5.2.Op grond van artikel 5:34, eerste lid, van de Awb kan het bestuursorgaan dat een last onder dwangsom heeft opgelegd, op verzoek van de overtreder de last opheffen, de looptijd ervan opschorten voor een bepaalde termijn, of de dwangsom verminderen ingeval van blijvende of tijdelijke gehele of gedeeltelijke onmogelijkheid voor de overtreder om aan zijn verplichtingen te voldoen.

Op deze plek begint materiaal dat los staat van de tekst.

Boundary reactions, extracellular space, both ways: maltotriose; D-Mannose; Midazolam; Midazolam Glucuronide; Midazolam-Glucuronide; D-Methionine; L-methionine; L-methionyl-L-alanine; L-methionine-R-sulfoxide; L-Methionine Sulfoxide; magnesium; Misonidazole; Misonidazole Glucuronide; Mn2+; D-Mannitol; Menaquinone 7; Menaquinone 8; Morphine; Morphine 3-Glucuronide; Morphine 6-Glucuronide; Metronidazole; Metronidazole Beta-D-Glucuronide; Sodium; Nicotinate; Nitrosochloramphenicol; Ammonium; Nisoldipine (M5); Nisoldipine (M5) Glucuronide; Norverapamil; Norverapamil Glucuronide; Nitrazepam, Benzalin, Neozepam; O2; O-Desmethylepigalantamine; O-Desmethylepigalantamine Glucuronide; O-Desmethylgalantamine; O-Desmethylgalantamine Glucuronide; Etravarine Monohydroxylated (M1, M2, M3); Etravarine Monohydroxylated Glucuronide (M7); P-Hydroxyphenobarbital; Phenobarbital O-Glucuronide; Ornithine; L-phenylalanine; Protoheme; p-hydroxyphenylpropionic acid; 3-(3-Hydroxyphenyl)Propionate Glucuronide; Phenacetin Glucuronide; hydrogenphosphate; (R)-Pantothenate; L-proline; Probenecid; Probenecid Acyl Beta-D-Glucuronide; Prontosil; Prontosil Glucuronide; Propranolol; Propranolol Glucuronide; Paroxetine Mi; Paroxetine Mii; Paroxetine Mii Glucuronide; Paroxetine Mi Glucuronide; Putrescine; pitavastatin; pitavastatin-glucuronide; pullulan (n=1200 repeat units, alpha-1,4 and alph-1,6 bounds); pravastatin; pravastatin glucuronide; Ubiquinone-8; R406; Lactam N-Glucuronide Of R406; R529; Glucuronide R529; Regorafenib; Repaglinide; Repaglinide Acyl-Beta-D-Glucuronide; D-ribose; Riboflavin; SKF 104557 (N-Despropyl Ropinirole); SKF 104557 Carbamyl Glucuronide; SKF 96990; SKF 96990 Glucuronide; Hydroxy Ropinirole; SKF 89124 Glucuronide; rosuvastatin; rosuvastatin-glucuronide; Salicin; Sb-611855 (Intermediate Of M3); Sb_Y (Intermediate Of M4); D-glucitol; SCH 488128; SCH 57871; SCH 57871 Glucuronide; L-serine; Nw 1689 (N-Dealkylated Safinamide); Nw 1689 Acyl Glucuronide; Sulfathiazole; Sulfathiazole Glucuronide; simvastatin-acyl-glucuronide; 2-Sulfamoylacetylphenol; 2-Sulfamoylacetylphenol Glucuronide; simvastatin dihydroxy acid form; SN-38; SN38 glucuronide; sulfate; Spermidine; Sulfinpyrazone; Sulfinpyrazone Glucuronide; Sulfinpyrazone Sulfone; Sulfinpyrazone Sulfone Glucuronide; Sitagliptin; Sitagliptin M3 (Ether Glucuronide Conjugate Of A Hydroxylated Derivative); Sitagliptin M4 (N-Carbomyl Glucuronide Conjugate); Succinate; Sucrose; N-(2-Methyl-3-Chlorophenyl)-Anthranilic Acid; Taurine; taurocholate; taurochenodeoxycholate; Taurodeoxycholic acid; Troglitazone; Troglitazone Glucuronide; Thiamin; L-threonine; thiomethyl-sulphoxide-conjugate-acetaminophen; Tolfenamic Acid; Tolfenamic Acid 1A; Tolfenamic Acid 1B; Tolfenamic Acid 1X; Tolfenamic Acid 2; Tolfenamic Acid 2A; Tolfenamic Acid 3; Tolfenamic Acid 4; N-(2-Hydroxymethyl-3-Chlorophenyl)-Anthranilic Acid; N-(2-Hydroxymethyl-3-Chloro-4-Hydroxyphenyl)-Anthranilic Acid; N-(2-Formyl-3-Chlorophenyl) Anthranilic Acid; N-(2-Methyl-3- Chloro-4-Hydroxyphenyl)-Anthranilic Acid; Tolfenamic Acid M4A; N-(2-Methyl-3-Chloro-5-Hydroxyphenyl)-Anthranilic Acid; Tolfenamic Acid M5A; Tolfenamic Acid M5B; N-(2-Carboxy-3-Chlorophenyl)-Anthranilic Acid; N-(2-Methyl-3-Chloro-4-Metoxyphenyl)-Anthranilic Acid; Telmisartan; Telmisartan Glucuronide; thiomethyl-conjugate-acetaminophen; Tolcapone; Tolcapone N-Acetyl Amino Metabolite; Tolcapone N-Acetyl Amino Glucuronide; Tolcapone Amine Derivative; Tolcapone Amine Glucuronide; Tolcapone 3-Beta-D-Glucuronide; Tempol 1-O-Glucuronide And 4-O-Glucoside.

5.2.1.In de toelichting van artikel 5:34, eerste lid, van de Awb is vermeld dat bij de onmogelijkheid voor de overtreder om aan zijn verplichtingen te voldoen in de eerste plaats gedacht moet worden aan gevallen van overmacht. Een onmogelijkheid voor de overtreder om de last na te komen kan ook het gevolg zijn van andere omstandigheden dan alleen overmacht. Ook buiten gevallen van overmacht kan de situatie zich voordoen dat de overtreder niet meer aan zijn verplichtingen kan voldoen. Ook dan komt toepassing van artikel 5:34, eerste lid, van de Awb in aanmerking.2 Opheffing van een last onder dwangsom is op zijn plaats als de last definitief niet meer kan worden nagekomen. Verder is in de toelichting bij dit artikel vermeld dat in het geval de overtreder tijdelijk niet aan zijn verplichtingen kan voldoen, de last behoort te worden opgeschort voor een bepaalde termijn. Gedurende de bepaalde termijn verbeurt de overtreder dan geen dwangsommen.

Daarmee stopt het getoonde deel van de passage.